Sidebar: Why handwriting-based PDA's won't do it 

	Personal Digital Assistants are supposed to be just what their
names imply, personal and assisting.  The PDA manufacturers would have
you believe that you can (or will be able to) take these machines with
you wherever you go, keeping notes, updating schedules, etc.  However,
today's machines have fundamentally bad interfaces for the
following reasons: 

	(1)  Small screens.  While the rest of the computer world has
been migrating to larger and larger displays so that the user has
enough room to use GUI's, the screens on PDA's have been getting
smaller and smaller.  Unfortunately, today's PDA's emphasize
portability, which forces the smaller sized screens.  Also, the
handwriting interface most of the PDA's proclaim requires enough room
for the user to write.  This provides a fundamental limit on the
physical size of the screen. 

	(2) Awkward.  All the PDA's on the current market require
unzipping, unvelcro-ing, or otherwise unpackaging the PDA when you
want to use it and then repackaging it when you are finished (while
the Newton and the GRID Palmtop are small enough to be attached to
the body, you still have to unvelcro the Newton from your pants or
take out the pen for the Palmtop).  Furthermore, almost all the PDA's
require both hands for use (one to steady the tablet, the
other to write).  This is very inconvenient whenever simple one-line
notes are required.  Also, the user has to be careful to not
damage the large LCD screen (for instance, don't put it in your
back pocket).  

	(3)  Handwriting is a bad interface.  The pen-based
manufacturers claim that pen computing provides an intuitive
interface with no training to operate.  However,
handwriting is NOT intuitive.  We spend several years in school
learning how to form our letters properly (some of us never learned).
The pen manufacturers claim that this is still a lowest common
denominator that is taught in the schools, and we can assume users
will know how to write.  However, in today's elementary schools,
children are also being taught how to type.  In fact, some claim
that by the time today's first graders graduate, they will have
typed 40,000 lines of code!  Handwriting is not the wave of the
future, it is the wave of the past. 
 	Assume then that handwriting recognition is a temporary
measure (which many manufacturers claim, since speech recognition is
now foreseeable).  However, today's handwriting recognition simply does
not work well.  To get any useful work out of a handwriting system
requires both user and computer training.  So much for the walk-up
interface!  Pen manufacturers claim that this will improve with time,
and indeed it will.  Many research efforts in the area are now
beginning to bear fruit.  However, good handwriting recognition
(writing a cursive paragraph with only one or two recognition
mistakes) still requires most of the processing power of today's top
workstations.  With this amount of power, adequate speech recognition
can be run just as easily!  Why write when you can just talk?   

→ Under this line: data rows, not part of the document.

# HOXB-AS1

Organism: Homo sapiens
Source: Enrichr library lncHUB lncRNA Co-Expression
Set type: genes whose expression correlates most with the named gene across public RNA-seq samples
Resource: https://amp.pharm.mssm.edu/lnchub/

Genes (100):
- AGAP5 (ArfGAP with GTPase domain, ankyrin repeat and PH domain 5)
- AGAP6 (ArfGAP with GTPase domain, ankyrin repeat and PH domain 6)
- ANKMY1 (ankyrin repeat and MYND domain containing 1)
- AP4M1 (adaptor related protein complex 4 subunit mu 1)
- ASRGL1 (asparaginase and isoaspartyl peptidase 1)
- ATP13A1 (ATPase 13A1)
- B9D2 (B9 domain containing 2)
- C1orf159 (chromosome 1 open reading frame 159)
- C20orf96 (chromosome 20 open reading frame 96)
- C21orf58 (chromosome 21 open reading frame 58)
- CCDC157 (coiled-coil domain containing 157)
- CCDC24 (coiled-coil domain containing 24)
- CCDC40 (coiled-coil domain 40 molecular ruler complex subunit)
- CFAP119 (cilia and flagella associated protein 119)
- CITED4 (Cbp/p300 interacting transactivator with ED-rich tail 4)
- CLASRP (CLK4 associating serine/arginine rich protein)
- CLK2 (CDC like kinase 2)
- CRIP2 (cysteine rich protein 2)
- DEGS2 (delta 4-desaturase, sphingolipid 2)
- DNAAF3 (dynein axonemal assembly factor 3)
- DNAJB13 (DnaJ heat shock protein family (Hsp40) member B13)
- DPCD (deleted in primary ciliary dyskinesia homolog (mouse))
- DRC12 (dynein regulatory complex subunit 12 homolog)
- DYRK1B (dual specificity tyrosine phosphorylation regulated kinase 1B)
- EMX2 (empty spiracles homeobox 2)
- EYA2 (EYA transcriptional coactivator and phosphatase 2)
- FAM193B (family with sequence similarity 193 member B)
- FGF18 (fibroblast growth factor 18)
- FUZ (fuzzy planar cell polarity protein)
- H3-3A (H3.3 histone A)
- HOXB2 (homeobox B2)
- HOXB3 (homeobox B3)
- HOXB4 (homeobox B4)
- HOXB5 (homeobox B5)
- HOXB6 (homeobox B6)
- HOXB7 (homeobox B7)
- HOXB8 (homeobox B8)
- HOXB9 (homeobox B9)
- HOXC4 (homeobox C4)
- IDUA (alpha-L-iduronidase)
- IER5L (immediate early response 5 like)
- IFT122 (intraflagellar transport 122)
- IFT172 (intraflagellar transport 172)
- INTS3 (integrator complex subunit 3)
- KMT5C (lysine methyltransferase 5C)
- LIMS3 (LIM zinc finger domain containing 3)
- LIMS4 (LIM zinc finger domain containing 4)
- MAPK15 (mitogen-activated protein kinase 15)
- MECOM (MDS1 and EVI1 complex locus)
- MED25 (mediator complex subunit 25)
- MEIS1 (Meis homeobox 1)
- MTA1 (metastasis associated 1)
- MYCBPAP (MYCBP associated protein)
- MZF1 (myeloid zinc finger 1)
- NAA40 (N-alpha-acetyltransferase 40, NatD catalytic subunit)
- NOXA1 (NADPH oxidase activator 1)
- NPIPA7 (nuclear pore complex interacting protein family member A7)
- NPIPB11 (nuclear pore complex interacting protein family member B11)
- NPIPB12 (nuclear pore complex interacting protein family member B12)
- NPIPB13 (nuclear pore complex interacting protein family, member B13)
- NPIPB3 (nuclear pore complex interacting protein family member B3)
- NPIPB4 (nuclear pore complex interacting protein family member B4)
- NPIPB5 (nuclear pore complex interacting protein family member B5)
- NR2F6 (nuclear receptor subfamily 2 group F member 6)
- NUDT17 (nudix hydrolase 17)
- NXNL2 (nucleoredoxin like 2)
- PCSK4 (proprotein convertase subtilisin/kexin type 4)
- PHKG2 (phosphorylase kinase catalytic subunit gamma 2)
- PIAS3 (protein inhibitor of activated STAT 3)
- PIERCE1 (piercer of microtubule wall 1)
- PILRB (paired immunoglobin like type 2 receptor beta)
- PNPLA2 (patatin like domain 2, triacylglycerol lipase)
- RAI2 (retinoic acid induced 2)
- REC8 (REC8 meiotic cohesin complex component)
- REM2 (RRAD and GEM like GTPase 2)
- RFX1 (regulatory factor X1)
- RHEX (regulator of hemoglobinization and erythroid cell expansion)
- RHPN1 (rhophilin Rho GTPase binding protein 1)
- RNF183 (ring finger protein 183)
- SKAP1 (src kinase associated phosphoprotein 1)
- SOX17 (SRY-box transcription factor 17)
- SPPL2B (signal peptide peptidase like 2B)
- SPRY3 (sprouty RTK signaling antagonist 3)
- SSBP4 (single stranded DNA binding protein 4)
- STK36 (serine/threonine kinase 36)
- STX18 (syntaxin 18)
- TBC1D3E (TBC1 domain family member 3E)
- TBC1D3G (TBC1 domain family member 3G)
- TBX19 (T-box transcription factor 19)
- TRIM45 (tripartite motif containing 45)
- TTC21A (tetratricopeptide repeat domain 21A)
- TTLL3 (tubulin tyrosine ligase like 3)
- WDR73 (WD repeat domain 73)
- WDR90 (WD repeat domain 90)
- WFDC2 (WAP four-disulfide core domain 2)
- YJU2B (YJU2 splicing factor homolog B)
- ZFHX2 (zinc finger homeobox 2)
- ZNF467 (zinc finger protein 467)
- ZNF579 (zinc finger protein 579)
- ZNF692 (zinc finger protein 692)
- PUF60: Intellectual disability-cardiac anomalies-short stature-joint laxity syndrome (ORPHA:508498, frequent); 8q24.3 microdeletion syndrome (ORPHA:508488, frequent); 8q24.3 microdeletion syndrome (OMIM:615583, 5/6)
- PURA: PURA-related severe neonatal hypotonia-seizures-encephalopathy syndrome due to a point mutation (ORPHA:438216, occasional)
- PWAR1: Prader-Willi syndrome (OMIM:176270, 15/20)
- PWRN1: Prader-Willi syndrome (OMIM:176270, 15/20)
- PYCR2: Autosomal recessive primary microcephaly (ORPHA:2512, very frequent)
- QRICH1: Ververi-Brady syndrome 1 (OMIM:617982, 4/5)
- RAD21: Trichorhinophalangeal syndrome type 2 (ORPHA:502, very frequent); Cornelia de Lange syndrome 4 (OMIM:614701, 2/2)
- RAI1: PMP22-RAI1 contiguous gene duplication syndrome (ORPHA:477817, occasional)
- RALA: Hiatt-Neu-Cooper neurodevelopmental syndrome (OMIM:619311)
- RAP1B: thrombocytopenia 11 with multiple congenital anomalies and dysmorphic facies (OMIM:620654, 1/5)
- RFX7: intellectual developmental disorder, autosomal dominant 71, with behavioral abnormalities (OMIM:620330, 1/14)
- RHOBTB2: developmental and epileptic encephalopathy, 64 (OMIM:618004, 1/10)
- RNF135: Overgrowth-macrocephaly-facial dysmorphism syndrome (ORPHA:137634, very frequent)
- RNU2-2: developmental and epileptic encephalopathy 119 (OMIM:621304, 2/2)
- RNU4-2: neurodevelopmental disorder with hypotonia, brain anomalies, distinctive facies, and absent language (OMIM:620851, 1/50)
- RNU4ATAC: Roifman syndrome (ORPHA:353298, frequent); Roifman syndrome (OMIM:616651, 6/6)
- ROR2: autosomal recessive Robinow syndrome (OMIM:268310, 13/22)
- RPL10: X-linked intellectual disability-cerebellar hypoplasia-spondylo-epiphyseal dysplasia syndrome (ORPHA:459070, occasional); intellectual developmental disorder, X-linked, syndromic 35 (OMIM:300998, 1/3); X-linked microcephaly-growth retardation-prognathism-cryptorchidism syndrome (ORPHA:435938, frequent)
- SARS1: Autosomal recessive primary microcephaly (ORPHA:2512, very frequent)
- SASS6: Autosomal recessive primary microcephaly (ORPHA:2512, very frequent)
- SATB2: SATB2-associated syndrome due to a pathogenic variant (ORPHA:576283, frequent)
- SCN1A: Epilepsy with myoclonic-atonic seizures (ORPHA:1942, very rare)
- SEC23A: craniolenticulosutural dysplasia (OMIM:607812, 4/4)
- SEL1L: neurodevelopmental disorder with hypotonia, poor growth, dysmorphic facies, and agammaglobulinemia (OMIM:621068, 2/4)
- SETBP1: intellectual developmental disorder, autosomal dominant 29 (OMIM:616078, 1/6)
- SETD5: intellectual disability-facial dysmorphism syndrome due to SETD5 haploinsufficiency (OMIM:615761, 5/7)
- SH3PXD2B (SH3 and PX domains 2B): Frank-Ter Haar syndrome (OMIM:249420, 1/1)
- SHMT2: neurodevelopmental disorder with cardiomyopathy, spasticity, and brain abnormalities (OMIM:619121, 1/5)
- SIM1: SIM1-related Prader-Willi-like syndrome (ORPHA:398079, occasional)
- SIN3A: chromosome 15q24 deletion syndrome (OMIM:613406, 1/11)
- SLC25A24: Fontaine progeroid syndrome (OMIM:612289)
- SLC26A2: Atelosteogenesis type II (ORPHA:56304, occasional)
- SLC2A1: Epilepsy with myoclonic-atonic seizures (ORPHA:1942, very rare)
- SLC6A1: Epilepsy with myoclonic-atonic seizures (ORPHA:1942, very rare); Proximal 3p25.3 microdeletion syndrome (ORPHA:435638, occasional)
- SLC6A11: Proximal 3p25.3 microdeletion syndrome (ORPHA:435638, occasional)
- SLC9A7: intellectual developmental disorder, X-linked 108 (OMIM:301024, 1/5)
- SMAD4: Myhre syndrome (OMIM:139210, 17/18)
- SMARCA2: intellectual disability-sparse hair-brachydactyly syndrome (OMIM:601358, 29/39); blepharophimosis-impaired intellectual development syndrome (OMIM:619293, 12/14)
- SMARCA4: intellectual disability, autosomal dominant 16 (OMIM:614609, 3/11); Coffin-Siris syndrome (ORPHA:1465, frequent)
- SMARCB1: Coffin-Siris syndrome (ORPHA:1465, frequent)
- SMARCC2: Coffin-Siris syndrome 8 (OMIM:618362, 6/15); Coffin-Siris syndrome (ORPHA:1465, frequent)
- SMARCD1: Coffin-Siris syndrome (ORPHA:1465, frequent)
- SMARCE1: Coffin-Siris syndrome 5 (OMIM:616938); Coffin-Siris syndrome (ORPHA:1465, frequent)
- SMC1A: Cornelia de Lange syndrome 2 (OMIM:300590); developmental and epileptic encephalopathy, 85, with or without midline brain defects (OMIM:301044, 2/10)
- SMC3: Cornelia de Lange syndrome 3 (OMIM:610759, 13/16)
- SMPD4 (sphingomyelin phosphodiesterase 4): neurodevelopmental disorder with microcephaly, arthrogryposis, and structural brain anomalies (OMIM:618622, 2/21)
- SNHG14: Prader-Willi syndrome (OMIM:176270, 15/20)
- SNORD115-1: Prader-Willi syndrome (OMIM:176270, 15/20)
- SNORD116-1: Prader-Willi syndrome (OMIM:176270, 15/20)
- SNRPN: Prader-Willi syndrome due to paternal deletion of 15q11q13 type 1 (ORPHA:177901, occasional); Prader-Willi syndrome due to translocation (ORPHA:177907, frequent)
- SOX11: Coffin-Siris syndrome (ORPHA:1465, frequent)
- SOX4: Coffin-Siris syndrome (ORPHA:1465, frequent)
- SPECC1L: Teebi hypertelorism syndrome 1 (OMIM:145420, 2/2)
- SPEN: Radio-Tartaglia syndrome (OMIM:619312, 5/32)
- SPTBN1: developmental delay, impaired speech, and behavioral abnormalities (OMIM:619475, 1/29)
- SRCAP: developmental delay, hypotonia, musculoskeletal defects, and behavioral abnormalities (OMIM:619595); Floating-Harbor syndrome (OMIM:136140, 10/14)
- SRRM2: intellectual developmental disorder, autosomal dominant 72 (OMIM:620439, 7/22)
- STAG2: Mullegama-Klein-Martinez syndrome (OMIM:301022)
egfrmediated
Homo sapiens, Harmonizome dataset GeneRIF Biological Term Annotations

Set type: biological term
Association: gene-biological term associations from literature-supported statements describing functions of genes
Measurement: association by literature curation

Genes (21):
- ADAM17 (ADAM metallopeptidase domain 17)
- AKT1 (AKT serine/threonine kinase 1)
- CDKN1A (cyclin dependent kinase inhibitor 1A)
- EGF (epidermal growth factor)
- EGFR (epidermal growth factor receptor)
- GRK2 (G protein-coupled receptor kinase 2)
- IGF2BP3 (insulin like growth factor 2 mRNA binding protein 3)
- MAPK1 (mitogen-activated protein kinase 1)
- MAPK3 (mitogen-activated protein kinase 3)
- MARCKS (myristoylated alanine rich protein kinase C substrate)
- MIR206 (microRNA 206)
- MIR542 (microRNA 542)
- MUC5AC (mucin 5AC, oligomeric mucus/gel-forming)
- PRKDC (protein kinase, DNA-activated, catalytic subunit)
- PTK2 (protein tyrosine kinase 2)
- PTPRE (protein tyrosine phosphatase receptor type E)
- PTPRF (protein tyrosine phosphatase receptor type F)
- RIN1 (Ras and Rab interactor 1)
- SNAI2 (snail family transcriptional repressor 2)
- SRC (SRC proto-oncogene, non-receptor tyrosine kinase)
- TNC (tenascin C)
Relations of Homo sapiens LRRC46 in curated interaction databases, through Pathway Commons

LRRC46 interacts with ALDH4A1 (BioGRID) [PMID 33961781]; AMZ2 (IntAct/BioGRID) [PMID 26186194, 28514442]; CCDC12 (IntAct/BioGRID) [PMID 26186194, 28514442, 33961781]; DNAJC28 (IntAct/BioGRID) [PMID 26186194, 28514442, 33961781]; FZR1 (IntAct/BioGRID) [PMID 26186194, 28514442, 33961781]; HADHB (IntAct/BioGRID) [PMID 26186194, 28514442, 33961781]; HJURP (IntAct/BioGRID) [PMID 26186194, 28514442, 33961781]; INO80E (BioGRID) [PMID 26186194, 33961781]; LRSAM1 (IntAct/BioGRID) [PMID 26186194, 28514442, 33961781]; OSBP (IntAct/BioGRID) [PMID 26186194, 28514442, 33961781]; PACS2 (IntAct/BioGRID) [PMID 26186194, 28514442, 33961781]; PITX2 (IntAct/BioGRID) [PMID 26186194, 28514442, 33961781]; PLCD3 (IntAct/BioGRID) [PMID 26186194, 28514442, 33961781]; POLE (IntAct/BioGRID) [PMID 26186194, 28514442, 33961781]; POLE2 (IntAct/BioGRID) [PMID 26186194, 28514442, 33961781]; RPS4X (BioGRID) [PMID 33961781]; RPS4Y2 (BioGRID) [PMID 33961781]; RRP7A (IntAct/BioGRID) [PMID 26186194, 28514442, 33961781]; SIX4 (IntAct/BioGRID) [PMID 26186194, 28514442, 33961781]; SLC35A4 (BioGRID) [PMID 33961781]; SUGT1 (IntAct) [PMID 25036637]; TBP (IntAct/BioGRID) [PMID 26186194, 28514442, 33961781]; TFPT (IntAct/BioGRID) [PMID 26186194, 28514442, 33961781]; TYK2 (IntAct/BioGRID) [PMID 26186194, 28514442, 33961781]; UQCC1 (IntAct/BioGRID) [PMID 26186194, 28514442, 33961781].
LRRC46 interacts with WDR37 (IntAct/BioGRID) [PMID 26186194, 28514442, 33961781].
# Bupranolol Action Pathway

Organism: Mus musculus
Source: SMPDB, Enrichment Map gene sets
Note: members projected from human orthologs

Genes (40):
- Abcc8 (ATP-binding cassette, sub-family C member 8)
- Abcc9 (ATP-binding cassette, sub-family C member 9)
- Adrb1 (adrenergic receptor, beta 1)
- Atp1a1 (ATPase, Na+/K+ transporting, alpha 1 polypeptide)
- Atp1a2 (ATPase, Na+/K+ transporting, alpha 2 polypeptide)
- Atp1a3 (ATPase, Na+/K+ transporting, alpha 3 polypeptide)
- Atp1b1 (ATPase, Na+/K+ transporting, beta 1 polypeptide)
- Atp1b2 (ATPase, Na+/K+ transporting, beta 2 polypeptide)
- Atp1b3 (ATPase, Na+/K+ transporting, beta 3 polypeptide)
- Atp2a2 (ATPase, Ca++ transporting, cardiac muscle, slow twitch 2)
- Cacna1c (calcium channel, voltage-dependent, L type, alpha 1C subunit)
- Cacna1g (calcium channel, voltage-dependent, T type, alpha 1G subunit)
- Cacna1h (calcium channel, voltage-dependent, T type, alpha 1H subunit)
- Cacna2d2 (calcium channel, voltage-dependent, alpha 2/delta subunit 2)
- Cacnb1 (calcium channel, voltage-dependent, beta 1 subunit)
- Chrm2 (cholinergic receptor, muscarinic 2, cardiac)
- Dlg1 (discs large MAGUK scaffold protein 1)
- Hcn4 (hyperpolarization-activated, cyclic nucleotide-gated K+ 4)
- Kcna5 (potassium voltage-gated channel, shaker-related subfamily, member 5)
- Kcnd3 (potassium voltage-gated channel, Shal-related family, member 3)
- Kcne1 (potassium voltage-gated channel, Isk-related subfamily, member 1)
- Kcne2 (potassium voltage-gated channel, Isk-related subfamily, gene 2)
- Kcnh2 (potassium voltage-gated channel, subfamily H (eag-related), member 2)
- Kcnj11 (potassium inwardly rectifying channel, subfamily J, member 11)
- Kcnj2 (potassium inwardly-rectifying channel, subfamily J, member 2)
- Kcnj3 (potassium inwardly-rectifying channel, subfamily J, member 3)
- Kcnj4 (potassium inwardly-rectifying channel, subfamily J, member 4)
- Kcnj5 (potassium inwardly-rectifying channel, subfamily J, member 5)
- Kcnj8 (potassium inwardly-rectifying channel, subfamily J, member 8)
- Kcnk1 (potassium channel, subfamily K, member 1)
- Kcnq1 (potassium voltage-gated channel, subfamily Q, member 1)
- Prkaca (protein kinase, cAMP dependent, catalytic, alpha)
- Prkar1a (protein kinase, cAMP dependent regulatory, type I, alpha)
- Ryr2 (ryanodine receptor 2, cardiac)
- Scn5a (sodium channel, voltage-gated, type V, alpha)
- Slc8a1 (solute carrier family 8 (sodium/calcium exchanger), member 1)
- Snta1 (syntrophin, acidic 1)
- Sntb1 (syntrophin, basic 1)
- Sntb2 (syntrophin, basic 2)
- Tpm2 (tropomyosin 2, beta)

Identifier: SMP0000670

	Even if one ignores the previous two objections to
handwriting recognition, there is still a more basic problem.
Handwriting is just too slow.  Even assuming perfect, immediate
recognition of handwriting, typing is faster for transferring
information from a user to a computer.  Of course, speech recognition
is still faster than either handwriting or typing (in general). 
 However, even assuming cheap, fast speech recognition, there will be
times when speech is not convenient (privacy or when already talking
with others).  Even in a speech recognition future, keyboarding will
still be useful by allowing another, possibly parallel, mode of
communication between human and computer.